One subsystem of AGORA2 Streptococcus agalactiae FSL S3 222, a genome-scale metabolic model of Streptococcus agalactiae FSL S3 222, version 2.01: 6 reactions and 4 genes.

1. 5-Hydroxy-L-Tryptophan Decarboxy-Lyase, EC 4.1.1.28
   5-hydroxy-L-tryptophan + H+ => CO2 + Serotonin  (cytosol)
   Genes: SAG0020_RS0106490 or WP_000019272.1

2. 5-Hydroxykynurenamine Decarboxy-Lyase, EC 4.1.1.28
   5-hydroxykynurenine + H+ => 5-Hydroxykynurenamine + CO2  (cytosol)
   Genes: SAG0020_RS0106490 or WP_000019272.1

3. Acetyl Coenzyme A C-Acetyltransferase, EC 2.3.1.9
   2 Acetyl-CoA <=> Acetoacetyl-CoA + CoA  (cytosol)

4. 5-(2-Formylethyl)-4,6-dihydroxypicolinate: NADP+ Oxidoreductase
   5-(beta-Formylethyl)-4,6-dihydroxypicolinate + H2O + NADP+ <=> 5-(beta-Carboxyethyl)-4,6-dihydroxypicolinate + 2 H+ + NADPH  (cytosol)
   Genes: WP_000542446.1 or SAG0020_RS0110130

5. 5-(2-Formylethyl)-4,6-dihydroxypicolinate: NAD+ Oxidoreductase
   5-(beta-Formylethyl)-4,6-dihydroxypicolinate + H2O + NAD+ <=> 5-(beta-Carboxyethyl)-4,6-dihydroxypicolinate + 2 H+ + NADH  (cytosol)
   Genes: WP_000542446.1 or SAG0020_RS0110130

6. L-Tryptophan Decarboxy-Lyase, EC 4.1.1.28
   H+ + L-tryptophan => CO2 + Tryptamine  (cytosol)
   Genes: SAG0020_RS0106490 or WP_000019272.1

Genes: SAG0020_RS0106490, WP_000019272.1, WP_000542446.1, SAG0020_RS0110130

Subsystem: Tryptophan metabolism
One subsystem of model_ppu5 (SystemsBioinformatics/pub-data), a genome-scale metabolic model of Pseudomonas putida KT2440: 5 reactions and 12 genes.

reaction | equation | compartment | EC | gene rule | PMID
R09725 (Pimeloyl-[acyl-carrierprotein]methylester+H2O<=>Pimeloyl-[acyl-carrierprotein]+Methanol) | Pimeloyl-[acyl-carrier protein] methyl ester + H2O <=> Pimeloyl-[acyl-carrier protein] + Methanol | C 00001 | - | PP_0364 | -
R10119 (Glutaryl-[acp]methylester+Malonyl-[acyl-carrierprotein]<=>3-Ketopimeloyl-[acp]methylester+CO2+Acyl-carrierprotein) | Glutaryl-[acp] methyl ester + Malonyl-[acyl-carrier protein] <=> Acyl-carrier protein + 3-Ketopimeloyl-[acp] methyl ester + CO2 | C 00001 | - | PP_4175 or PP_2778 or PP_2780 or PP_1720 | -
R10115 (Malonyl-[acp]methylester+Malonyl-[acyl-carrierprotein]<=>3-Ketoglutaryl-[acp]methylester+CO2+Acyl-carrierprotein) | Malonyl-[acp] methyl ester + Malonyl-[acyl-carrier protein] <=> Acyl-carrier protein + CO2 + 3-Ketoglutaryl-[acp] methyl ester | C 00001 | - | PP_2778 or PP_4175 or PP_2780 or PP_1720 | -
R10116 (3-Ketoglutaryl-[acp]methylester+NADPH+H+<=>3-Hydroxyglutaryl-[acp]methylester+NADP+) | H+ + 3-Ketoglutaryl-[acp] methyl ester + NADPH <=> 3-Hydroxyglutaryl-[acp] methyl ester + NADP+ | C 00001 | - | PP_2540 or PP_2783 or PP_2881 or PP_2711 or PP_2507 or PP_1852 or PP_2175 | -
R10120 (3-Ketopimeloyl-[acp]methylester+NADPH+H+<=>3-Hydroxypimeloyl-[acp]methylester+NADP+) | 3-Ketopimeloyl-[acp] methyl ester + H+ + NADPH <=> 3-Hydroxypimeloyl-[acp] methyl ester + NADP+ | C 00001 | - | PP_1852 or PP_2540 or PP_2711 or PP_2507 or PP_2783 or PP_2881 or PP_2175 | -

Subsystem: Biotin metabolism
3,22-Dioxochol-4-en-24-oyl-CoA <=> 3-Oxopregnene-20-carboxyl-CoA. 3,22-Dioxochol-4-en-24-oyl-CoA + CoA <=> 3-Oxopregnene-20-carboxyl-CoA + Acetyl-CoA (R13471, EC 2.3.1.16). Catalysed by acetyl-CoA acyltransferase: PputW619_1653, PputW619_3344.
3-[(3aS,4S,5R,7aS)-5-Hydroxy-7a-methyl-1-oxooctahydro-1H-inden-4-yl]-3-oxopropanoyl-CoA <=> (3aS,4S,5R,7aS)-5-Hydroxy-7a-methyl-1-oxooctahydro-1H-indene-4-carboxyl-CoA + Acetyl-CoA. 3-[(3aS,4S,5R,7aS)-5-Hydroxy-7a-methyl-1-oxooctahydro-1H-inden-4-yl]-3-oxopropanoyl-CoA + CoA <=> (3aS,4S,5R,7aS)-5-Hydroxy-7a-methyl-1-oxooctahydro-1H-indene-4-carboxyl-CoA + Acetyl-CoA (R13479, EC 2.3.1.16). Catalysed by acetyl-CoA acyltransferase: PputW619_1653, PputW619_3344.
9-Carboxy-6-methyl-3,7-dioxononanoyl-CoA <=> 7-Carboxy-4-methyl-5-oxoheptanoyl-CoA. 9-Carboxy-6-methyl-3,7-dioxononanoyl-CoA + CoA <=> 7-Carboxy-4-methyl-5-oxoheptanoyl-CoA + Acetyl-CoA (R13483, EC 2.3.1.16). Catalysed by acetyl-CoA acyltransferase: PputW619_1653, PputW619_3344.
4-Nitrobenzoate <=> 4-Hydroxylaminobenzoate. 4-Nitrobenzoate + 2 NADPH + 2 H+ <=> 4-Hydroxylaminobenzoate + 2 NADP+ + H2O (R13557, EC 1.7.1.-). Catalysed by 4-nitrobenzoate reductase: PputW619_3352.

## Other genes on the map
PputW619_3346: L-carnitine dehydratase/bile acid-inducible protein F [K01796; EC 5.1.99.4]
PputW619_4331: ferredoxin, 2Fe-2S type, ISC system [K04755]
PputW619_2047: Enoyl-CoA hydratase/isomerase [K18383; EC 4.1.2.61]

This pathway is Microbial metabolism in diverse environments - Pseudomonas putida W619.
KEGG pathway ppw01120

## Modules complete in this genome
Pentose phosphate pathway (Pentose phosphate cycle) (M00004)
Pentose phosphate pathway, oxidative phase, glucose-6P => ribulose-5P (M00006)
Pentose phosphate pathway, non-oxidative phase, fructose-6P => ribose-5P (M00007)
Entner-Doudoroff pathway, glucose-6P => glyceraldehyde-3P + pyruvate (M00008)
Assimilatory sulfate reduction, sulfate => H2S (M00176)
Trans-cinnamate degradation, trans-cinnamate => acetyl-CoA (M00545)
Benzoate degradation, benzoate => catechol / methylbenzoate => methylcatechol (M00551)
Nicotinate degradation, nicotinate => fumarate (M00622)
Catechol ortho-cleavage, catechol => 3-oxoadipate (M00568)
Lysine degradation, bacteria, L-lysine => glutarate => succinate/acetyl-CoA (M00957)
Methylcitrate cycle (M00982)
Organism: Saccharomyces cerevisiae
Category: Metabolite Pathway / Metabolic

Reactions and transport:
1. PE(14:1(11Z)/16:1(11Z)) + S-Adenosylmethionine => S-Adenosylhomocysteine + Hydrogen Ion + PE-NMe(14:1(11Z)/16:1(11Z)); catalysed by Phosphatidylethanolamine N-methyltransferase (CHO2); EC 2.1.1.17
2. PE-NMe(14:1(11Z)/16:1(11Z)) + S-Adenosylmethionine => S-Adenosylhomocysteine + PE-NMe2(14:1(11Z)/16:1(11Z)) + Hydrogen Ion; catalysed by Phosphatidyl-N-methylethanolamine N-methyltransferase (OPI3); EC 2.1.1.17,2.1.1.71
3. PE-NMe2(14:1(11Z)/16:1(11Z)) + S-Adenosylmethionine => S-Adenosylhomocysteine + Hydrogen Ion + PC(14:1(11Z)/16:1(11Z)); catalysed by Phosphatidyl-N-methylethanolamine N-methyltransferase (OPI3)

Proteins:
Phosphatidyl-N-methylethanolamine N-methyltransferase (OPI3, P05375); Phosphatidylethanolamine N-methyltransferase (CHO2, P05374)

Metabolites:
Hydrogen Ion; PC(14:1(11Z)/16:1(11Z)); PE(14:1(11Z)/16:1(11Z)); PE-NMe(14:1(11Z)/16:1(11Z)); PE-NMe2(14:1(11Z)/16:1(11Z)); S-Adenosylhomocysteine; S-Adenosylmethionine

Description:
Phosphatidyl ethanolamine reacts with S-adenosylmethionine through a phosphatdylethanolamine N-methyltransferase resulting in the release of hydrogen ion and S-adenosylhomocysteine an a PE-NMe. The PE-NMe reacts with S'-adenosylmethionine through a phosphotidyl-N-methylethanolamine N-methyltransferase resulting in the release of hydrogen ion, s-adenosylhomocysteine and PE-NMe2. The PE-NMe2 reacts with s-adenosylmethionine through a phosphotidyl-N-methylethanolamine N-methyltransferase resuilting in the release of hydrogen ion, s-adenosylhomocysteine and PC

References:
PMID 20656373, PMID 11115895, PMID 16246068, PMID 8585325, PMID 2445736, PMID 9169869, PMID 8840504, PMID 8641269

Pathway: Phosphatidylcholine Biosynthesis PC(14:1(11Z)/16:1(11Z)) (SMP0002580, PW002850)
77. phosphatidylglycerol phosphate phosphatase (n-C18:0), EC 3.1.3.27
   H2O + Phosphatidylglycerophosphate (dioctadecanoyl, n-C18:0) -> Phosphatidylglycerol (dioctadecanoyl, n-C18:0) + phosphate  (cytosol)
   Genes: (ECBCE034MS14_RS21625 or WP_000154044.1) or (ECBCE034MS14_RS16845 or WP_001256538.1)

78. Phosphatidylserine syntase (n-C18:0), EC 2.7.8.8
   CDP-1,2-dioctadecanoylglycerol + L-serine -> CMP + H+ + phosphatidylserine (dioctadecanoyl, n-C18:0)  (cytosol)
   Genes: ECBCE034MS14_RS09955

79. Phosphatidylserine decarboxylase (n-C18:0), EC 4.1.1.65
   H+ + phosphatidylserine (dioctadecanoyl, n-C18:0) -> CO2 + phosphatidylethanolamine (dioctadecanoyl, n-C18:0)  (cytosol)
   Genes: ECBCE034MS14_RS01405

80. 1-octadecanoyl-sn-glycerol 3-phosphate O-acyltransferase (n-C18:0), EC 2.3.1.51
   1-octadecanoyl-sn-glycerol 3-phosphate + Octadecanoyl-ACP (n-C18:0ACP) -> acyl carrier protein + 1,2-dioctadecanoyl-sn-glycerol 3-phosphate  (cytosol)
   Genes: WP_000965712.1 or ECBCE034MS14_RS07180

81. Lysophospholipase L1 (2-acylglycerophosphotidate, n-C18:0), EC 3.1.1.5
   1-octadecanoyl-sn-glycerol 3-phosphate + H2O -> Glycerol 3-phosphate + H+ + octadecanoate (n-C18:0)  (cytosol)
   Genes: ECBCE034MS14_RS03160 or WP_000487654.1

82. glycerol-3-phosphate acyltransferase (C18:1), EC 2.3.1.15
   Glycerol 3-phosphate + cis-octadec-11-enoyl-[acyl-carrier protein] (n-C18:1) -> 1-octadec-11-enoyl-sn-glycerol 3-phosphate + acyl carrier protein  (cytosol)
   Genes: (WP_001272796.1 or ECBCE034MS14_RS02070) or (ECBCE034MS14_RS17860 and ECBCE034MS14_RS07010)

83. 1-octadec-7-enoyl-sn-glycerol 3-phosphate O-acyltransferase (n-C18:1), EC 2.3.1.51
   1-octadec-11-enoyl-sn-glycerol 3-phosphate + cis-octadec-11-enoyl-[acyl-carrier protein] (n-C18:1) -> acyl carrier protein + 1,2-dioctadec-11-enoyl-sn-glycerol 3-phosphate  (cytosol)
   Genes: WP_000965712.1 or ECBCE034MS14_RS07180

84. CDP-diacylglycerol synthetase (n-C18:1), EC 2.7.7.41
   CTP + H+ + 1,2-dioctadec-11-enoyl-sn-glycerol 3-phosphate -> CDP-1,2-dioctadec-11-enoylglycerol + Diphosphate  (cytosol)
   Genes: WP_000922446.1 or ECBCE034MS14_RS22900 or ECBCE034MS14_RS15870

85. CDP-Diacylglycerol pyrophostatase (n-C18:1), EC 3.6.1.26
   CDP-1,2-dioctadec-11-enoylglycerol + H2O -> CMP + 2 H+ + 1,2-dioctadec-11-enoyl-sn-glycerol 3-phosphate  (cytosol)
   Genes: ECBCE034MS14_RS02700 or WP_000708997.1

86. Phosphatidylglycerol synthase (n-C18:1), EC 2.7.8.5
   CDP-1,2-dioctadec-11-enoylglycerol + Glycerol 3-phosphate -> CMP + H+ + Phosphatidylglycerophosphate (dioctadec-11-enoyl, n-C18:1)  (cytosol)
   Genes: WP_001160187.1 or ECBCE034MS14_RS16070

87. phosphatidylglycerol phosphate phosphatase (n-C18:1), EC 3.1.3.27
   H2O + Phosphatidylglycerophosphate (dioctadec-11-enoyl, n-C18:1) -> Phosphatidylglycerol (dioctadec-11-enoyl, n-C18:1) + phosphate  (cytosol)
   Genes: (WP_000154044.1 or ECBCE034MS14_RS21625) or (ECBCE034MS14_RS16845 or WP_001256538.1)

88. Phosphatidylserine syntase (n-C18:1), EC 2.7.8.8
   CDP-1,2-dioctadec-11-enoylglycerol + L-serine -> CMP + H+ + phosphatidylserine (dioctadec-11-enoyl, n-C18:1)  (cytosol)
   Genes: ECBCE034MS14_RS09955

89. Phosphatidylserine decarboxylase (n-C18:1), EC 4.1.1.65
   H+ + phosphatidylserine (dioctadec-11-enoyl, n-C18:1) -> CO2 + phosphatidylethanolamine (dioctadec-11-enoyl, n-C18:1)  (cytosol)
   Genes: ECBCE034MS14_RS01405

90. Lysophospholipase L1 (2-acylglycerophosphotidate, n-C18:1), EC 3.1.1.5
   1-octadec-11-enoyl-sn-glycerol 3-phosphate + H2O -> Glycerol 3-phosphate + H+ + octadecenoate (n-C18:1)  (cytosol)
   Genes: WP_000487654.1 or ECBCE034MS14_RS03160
★ ★ ★ ★ ★
» Exercise
For this task, write out exactly the lines of the entries above, starting at the line with "84. CDP-diacylglycerol synthetase" and ending at the line with "85. CDP-Diacylglycerol pyrophostatase", both included, and no others.

» Your solution
84. CDP-diacylglycerol synthetase (n-C18:1), EC 2.7.7.41
   CTP + H+ + 1,2-dioctadec-11-enoyl-sn-glycerol 3-phosphate -> CDP-1,2-dioctadec-11-enoylglycerol + Diphosphate  (cytosol)
   Genes: WP_000922446.1 or ECBCE034MS14_RS22900 or ECBCE034MS14_RS15870

85. CDP-Diacylglycerol pyrophostatase (n-C18:1), EC 3.6.1.26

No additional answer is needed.